When Students Won’t Do the Reading: Aim for Transparency

By Gad Allon

A recent Inside Higher Ed post on the problem of student preparation provoked a lot of conversation among academics, and a bevy of opinions about how we as educators can motivate students to ‘do the reading’.

The fact that this is an issue should come as no surprise. It’s an age-old problem that transcends generations and cultures. Just what (if anything) can actually be done about it is a bit more complicated and nuanced.

The Fallacy of Hard Deadlines & Grades

The author makes a good point when stating that ‘in student-world, there are only hard deadlines’ – and goes on to specify that such hard deadlines often involve items that are going to be graded. (He later refutes this approach.)

Before I share what I believe is missing from his perspective, I will first say that hard deadlines preceding a performance evaluation are incredibly motivational in moving students (or employees, for that matter), toward a desired result.
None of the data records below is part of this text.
- Glycerol 3-phosphate + 0.14 Cis-hexadec-9-enoyl-[acyl-carrier protein] (n-C16:1) + 0.04 Myristoyl-ACP (n-C14:0ACP) + Cis-octadec-11-enoyl-[acyl-carrier protein] (n-C18:1) + 0.72 Palmitoyl-ACP (n-C16:0ACP) + 0.1 Cis-tetradec-7-enoyl-[acyl-carrier protein] (n-C14:1) → 2 Acyl carrier protein + 0.02 Phosphatidate (E.coli) in the cytosol. Phosphatidic acid synthase (Ecoli), encoded by WP_022944319.1 and WP_081604454.1.
- Acyl carrier protein + Acetyl-CoA ⇌ Acetyl-ACP + CoA in the cytosol. Acetyl-CoA ACP transacylase (EC 2.3.1.86), encoded by WP_022943859.1 or WP_022943862.1 or fabB [WP_022945657_1] or WP_026111037.1.
- Acetyl-ACP + H+ + Malonyl-[acyl-carrier protein] → Acyl carrier protein + Acetoacetyl-ACP + CO2 in the cytosol. Beta-ketoacyl-ACP synthase (EC 2.3.1.86), encoded by WP_022943859.1 or WP_022943862.1 or fabB [WP_022945657_1] or WP_022945955.1 or WP_026111037.1.
- Acyl carrier protein + Malonyl-CoA ⇌ CoA + Malonyl-[acyl-carrier protein] in the cytosol. Malonyl-CoA-ACP transacylase (EC 2.3.1.86), encoded by WP_022945958.1 or (acpP [WP_022945956_1] and WP_022945958.1).
- Acetyl-CoA + H+ + Malonyl-[acyl-carrier protein] → Acetoacetyl-ACP + CO2 + CoA in the cytosol. Beta-ketoacyl-ACP synthase (2) (EC 2.3.1.180), encoded by WP_022943859.1 or WP_022943862.1 or WP_026111037.1.
- Dodecanoyl-ACP (n-C12:0ACP) + 2 H+ + Malonyl-[acyl-carrier protein] + NADPH → (R)-3-Hydroxytetradecanoyl-[acyl-carrier protein] + Acyl carrier protein + CO2 + NADP+ in the cytosol. 3-hydroxy-myristoyl-ACP synthesis, encoded by (fabB [WP_022945657_1] and fabG [WP_022945957_1]) or (WP_022945955.1 and fabG [WP_022945957_1]).
- H+ + Malonyl-[acyl-carrier protein] → Acetyl-ACP + CO2 in the cytosol. Malonyl-ACP decarboxylase (EC 4.1.1.87), encoded by WP_022943859.1 or WP_022943862.1 or fabB [WP_022945657_1] or WP_026111037.1.
- CTP + H+ + 0.02 Phosphatidate (E.coli) ⇌ Diphosphate + 0.02 CDPdiacylglycerol (E coli) in the cytosol. CDP-Diacylglycerol synthetase (Ecoli), encoded by WP_022946758.1.
- Glycerol 3-phosphate + 0.02 CDPdiacylglycerol (E coli) ⇌ CMP + H+ + 0.02 Phosphatidylglycerophosphate (Ecoli) in the cytosol. Phosphatidylglycerol synthase (Ecoli), encoded by pgsA [WP_022944538_1].
- H2O + 0.02 Phosphatidylglycerophosphate (Ecoli) → Phosphate + 0.02 Phosphatidylglycerol (Ecoli) in the cytosol. Phosphatidylglycerol phosphate phosphatase (Ecoli) (EC 3.1.3.27), encoded by WP_022943550.1.
- L-Serine + 0.02 CDPdiacylglycerol (E coli) ⇌ CMP + H+ + 0.02 Phosphatidylserine (Ecoli) in the cytosol. Phosphatidylserine syntase (Ecoli), encoded by WP_022944175.1.
- H+ + 0.02 Phosphatidylserine (Ecoli) → CO2 + 0.02 Phosphatidylethanolamine (ecoli) in the cytosol. Phosphatidylserine decarboxylase (Ecoli) (EC 4.1.1.65), encoded by WP_022945602.1.
- 2 Acetyl-CoA ⇌ Acetoacetyl-CoA + CoA in the cytosol. Acetyl-CoA C-acetyltransferase (EC 2.3.1.9), encoded by fadI [WP_022944751_1] or WP_022944864.1.
- Acetoacetyl-CoA + H+ + NADH ⇌ (S)-3-Hydroxybutanoyl-CoA + NAD+ in the cytosol. 3-hydroxyacyl-CoA dehydrogenase (acetoacetyl-CoA) (EC 1.1.1.35), encoded by WP_022944750.1 or WP_022944863.1.
- (S)-3-Hydroxybutanoyl-CoA + NAD+ → Acetoacetyl-CoA + H+ + NADH in the cytosol. 3-hydroxyacyl-CoA dehydrogenase (acetoacetyl-CoA) (EC 1.1.1.35), encoded by WP_022944750.1 or WP_022944863.1 or WP_026110939.1.
- Acetoacetyl-CoA + CoA → 2 Acetyl-CoA in the cytosol. 3-ketoacyl-CoA thiolase (EC 2.3.1.9), encoded by WP_022944554.1 or fadI [WP_022944751_1] or WP_022944864.1.
- Acetyl-CoA + Butanoyl-CoA ⇌ 3-Oxohexanoyl-CoA + CoA in the cytosol. Acetyl-CoA C-acyltransferase (butanoyl-CoA) (r) (EC 2.3.1.9), encoded by fadI [WP_022944751_1] or WP_022944864.1.
- 3-Oxohexanoyl-CoA + H+ + NADH ⇌ (S)-3-Hydroxyhexanoyl-CoA + NAD+ in the cytosol. 3-hydroxyacyl-CoA dehydrogenase (3-oxohexanoyl-CoA) (EC 1.1.1.35), encoded by WP_022944750.1 or WP_022944863.1.
- (S)-3-Hydroxyhexanoyl-CoA + NAD+ → 3-Oxohexanoyl-CoA + H+ + NADH in the cytosol. 3-hydroxyacyl-CoA dehydrogenase (3-oxohexanoyl-CoA) (EC 1.1.1.35), encoded by WP_022944750.1 or WP_022944863.1 or WP_026110939.1.
- Acetyl-CoA + Hexanoyl-CoA (n-C6:0CoA) ⇌ 3-Oxooctanoyl-CoA + CoA in the cytosol. Acetyl-CoA C-acyltransferase (hexanoyl-CoA) (r) (EC 2.3.1.9), encoded by fadI [WP_022944751_1] or WP_022944864.1.
- 3-Oxooctanoyl-CoA + H+ + NADH ⇌ (S)-3-Hydroxyoctanoyl-CoA + NAD+ in the cytosol. 3-hydroxyacyl-CoA dehydrogenase (3-oxooctanoyl-CoA) (EC 1.1.1.35), encoded by WP_022944750.1 or WP_022944863.1.
- (S)-3-Hydroxyoctanoyl-CoA + NAD+ → 3-Oxooctanoyl-CoA + H+ + NADH in the cytosol. 3-hydroxyacyl-CoA dehydrogenase (3-oxooctanoyl-CoA) (EC 1.1.1.35), encoded by WP_022944750.1 or WP_022944863.1 or WP_026110939.1.
- Acetyl-CoA + Octanoyl-CoA (n-C8:0CoA) ⇌ 3-Oxodecanoyl-CoA + CoA in the cytosol. Acetyl-CoA C-acyltransferase (octanoyl-CoA) (r) (EC 2.3.1.9), encoded by fadI [WP_022944751_1] or WP_022944864.1.
- 3-Oxodecanoyl-CoA + H+ + NADH ⇌ (S)-3-Hydroxydecanoyl-CoA + NAD+ in the cytosol. 3-hydroxyacyl-CoA dehydrogenase (3-oxodecanoyl-CoA) (EC 1.1.1.35), encoded by WP_022944750.1 or WP_022944863.1.
- (S)-3-Hydroxydecanoyl-CoA ⇌ Trans-Dec-2-enoyl-CoA + H2O in the cytosol. 3-hydroxyacyl-CoA dehydratase (3-hydroxydecanoyl-CoA) (EC 4.2.1.74), encoded by WP_022944116.1 or ACXAEG_RS07030 [WP_022944551_1] or WP_022944750.1 or WP_022944863.1.
- Decanoyl-CoA (n-C10:0CoA) + FAD ⇌ Trans-Dec-2-enoyl-CoA + FADH2 in the cytosol. Acyl-CoA dehydrogenase (decanoyl-CoA) (EC 1.3.99.3), encoded by WP_022944552.1 or ACXAEG_RS18055 [WP_022945183_1] or WP_022946283.1 or fadE [WP_022946719_1].
- (S)-3-Hydroxydecanoyl-CoA + NAD+ → 3-Oxodecanoyl-CoA + H+ + NADH in the cytosol. 3-hydroxyacyl-CoA dehydrogenase (3-oxodecanoyl-CoA) (EC 1.1.1.35), encoded by WP_022944750.1 or WP_022944863.1 or WP_026110939.1.
- Acetyl-CoA + Dodecanoyl-CoA (n-C12:0CoA) ⇌ 3-Oxotetradecanoyl-CoA + CoA in the cytosol. Acetyl-CoA C-acyltransferase (dodecanoyl-CoA) (r) (EC 2.3.1.9), encoded by fadI [WP_022944751_1] or WP_022944864.1.
- 3-Oxotetradecanoyl-CoA + H+ + NADH ⇌ (S)-3-Hydroxytetradecanoyl-CoA + NAD+ in the cytosol. 3-hydroxyacyl-CoA dehydrogenase (3-oxotetradecanoyl-CoA) (EC 1.1.1.35), encoded by WP_022944750.1 or WP_022944863.1.
- (S)-3-Hydroxytetradecanoyl-CoA + NAD+ → 3-Oxotetradecanoyl-CoA + H+ + NADH in the cytosol. 3-hydroxyacyl-CoA dehydrogenase (3-oxotetradecanoyl-CoA) (EC 1.1.1.35), encoded by WP_022944750.1 or WP_022944863.1 or WP_026110939.1.
- Acetyl-CoA + Tetradecanoyl-CoA (n-C14:0CoA) ⇌ 3-Oxohexadecanoyl-CoA + CoA in the cytosol. Acetyl-CoA C-acyltransferase (tetradecanoyl-CoA) (r) (EC 2.3.1.9), encoded by fadI [WP_022944751_1] or WP_022944864.1.
- 3-Oxohexadecanoyl-CoA + H+ + NADH ⇌ (S)-3-Hydroxyhexadecanoyl-CoA + NAD+ in the cytosol. 3-hydroxyacyl-CoA dehydrogenase (3-oxohexadecanoyl-CoA) (EC 1.1.1.35), encoded by WP_022944750.1 or WP_022944863.1.
- (S)-3-Hydroxyhexadecanoyl-CoA + NAD+ → 3-Oxohexadecanoyl-CoA + H+ + NADH in the cytosol. 3-hydroxyacyl-CoA dehydrogenase (3-oxohexadecanoyl-CoA) (EC 1.1.1.35), encoded by WP_022944750.1 or WP_022944863.1 or WP_026110939.1.
- 3-Oxooctadecanoyl-CoA + CoA ⇌ Acetyl-CoA + Palmitoyl-CoA (n-C16:0CoA) in the cytosol. Acetyl-CoA acyltransferase (hexadecanoyl-CoA), (r), encoded by fadI [WP_022944751_1] or WP_022944864.1.
- Acetyl-CoA + ATP + Bicarbonate → ADP + H+ + Malonyl-CoA + Phosphate in the cytosol. Acetyl-CoA carboxylase (EC 6.4.1.2), encoded by WP_022945652.1 and WP_022946049.1 and accC [WP_022946050_1] and WP_022946673.1.
- 3-Oxododecanoyl-CoA + CoA → Acetyl-CoA + Decanoyl-CoA (n-C10:0CoA) in the cytosol. Acetyl-CoA C-acyltransferase (decanoyl-CoA) (r) (EC 2.3.1.9), encoded by fadI [WP_022944751_1] or WP_022944864.1.
- 3-Oxododecanoyl-CoA + H+ + NADH ⇌ (S)-3-Hydroxydodecanoyl-CoA + NAD+ in the cytosol. 3-hydroxyacyl-CoA dehydrogenase (3-oxododecanoyl-CoA) (EC 1.1.1.35), encoded by WP_022944750.1 or WP_022944863.1.
- (S)-3-Hydroxydodecanoyl-CoA + NAD+ → 3-Oxododecanoyl-CoA + H+ + NADH in the cytosol. 3-hydroxyacyl-CoA dehydrogenase (3-oxododecanoyl-CoA) (EC 1.1.1.35), encoded by WP_022944750.1 or WP_022944863.1 or WP_026110939.1.
- 3-Oxooctadecanoyl-CoA + H+ + NADH ⇌ (S)-3-Hydroxyoctadecanoyl-CoA + NAD+ in the cytosol. 3-hydroxyacyl-CoA dehydrogenase (3-oxooctadecanoyl-CoA), peroxisomal (EC 1.1.1.35), encoded by WP_022944750.1 or WP_022944863.1.
- (S)-3-Hydroxyoctadecanoyl-CoA + NAD+ → 3-Oxooctadecanoyl-CoA + H+ + NADH in the cytosol. 3-hydroxyacyl-CoA dehydrogenase (3-oxooctadecanoyl-CoA) (EC 1.1.1.35), encoded by WP_022944750.1 or WP_022944863.1 or WP_026110939.1.

Genes: fadI, WP_022944864.1, WP_022945652.1, WP_022946049.1, accC, WP_022946673.1, WP_022944552.1, ACXAEG_RS18055, WP_022946283.1, fadE, WP_022943859.1, WP_022943862.1, fabB, WP_026111037.1, ACXAEG_RS07030, WP_022944863.1, WP_026110939.1, WP_022946758.1, WP_022944750.1, WP_022944116.1, WP_022945955.1, fabG, WP_022944554.1, WP_022945958.1, acpP, WP_022944319.1, WP_081604454.1, WP_022943550.1, pgsA, WP_022945602.1, WP_022944175.1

Assigning a hard deadline to a given assignment – be it a project, paper or presentation – is a proven way to incite action in students.

How is this motivational?

  • Grades are concrete. They represent the stark truth about students’ efforts, and can serve as an open door to further educational or professional opportunities, or, conversely, a locked gate. You want that coveted ‘A’, because it will make you appear more qualified or attractive to those who make decisions based on quantified effort.
  • Grades (are supposed to) signal a certain level of quality of performance. They’re just not all that effective in encouraging exploration of content or a robust understanding of the topic at hand. In reality, a grade-driven focus turns everything about learning into a means to an end.

How can we reverse this thinking so that learning is emphasized, instead of discarded as a possibly byproduct en route to the ‘real’ goal?

Ensuring More Robust Student Preparation

The author cites an alternative tactic that he uses to ensure that his students will arrive prepared for class: he develops an activity in which they’ll have to actually apply what they’ve read.

For example, how many times have you come to class, knowing you’re about to give a presentation without preparing at all whatsoever? Probably zero. You knew you were going to stand in front of a group, and you had to have visuals, and you had to say something – there was nowhere to hide.

That seems as though it’d be effective enough. The knowledge that one will have to put subject matter to immediate use could encourage a decent level of preparation. Perhaps it would even increase participation (albeit in a potentially lackluster or superficial fashion).

But I would take this one step further.

Instead of writing a rhetorical analysis, rewriting the content itself, or debating in a large group, as is suggested, I believe that wherever possible, in-class discussions and student participation should be emphasized.

Individual participation, that is. Sharing original thoughts, analysis and opinions in real time. (And before I continue, I acknowledge that this cannot easily apply to the occasional 400-student freshman psychology course. But it’s not impossible in this environment, either.)

The mere notion that you may have to speak to your own perspective in class has shown excellent results in boosting students’ motivation to prepare. I’m not talking about ‘cold-calling’, where a professor randomly calls out names, but rather, an approach that uses technology to tease out who said what about a given topic. This is the backbone of the platform I developed to solve exactly this problem: why students don’t come to class prepared, and how to spur conversations in class without having a superpower giving me the ability to know who agreed with whom, or which students were almost on-target but missed a few critical points.

This is a flipped classroom model with very real, very tangible in-class results. This is total transparency.

The student who knows that he or she may very likely have to speak on the subject, explaining the rationale submitted prior to class in the open—directly in front of his or her peers—has a very real motivation for doing the work.

No professor can read through dozens of essay questions and memorize students’ answers, but that’s where content aggregation and data visualization change the game.

These students are much more likely to not only skim the reading, but to arrive prepared. They’re aware of the new parameters, and they respond accordingly—without a heavy emphasis on hard deadlines or grades. And perhaps somewhat surprisingly, there’s no aversion to this approach on the part of the student; in fact, many students surveyed by professors using ForClass say it added value to their classroom experience.

It’s my belief that this kind of classroom environment, which emphasizes better preparation through content immersion and analysis, will ultimately improve students’ learning experiences. We’re seeing evidence of it in the classrooms of 190 professors around the world.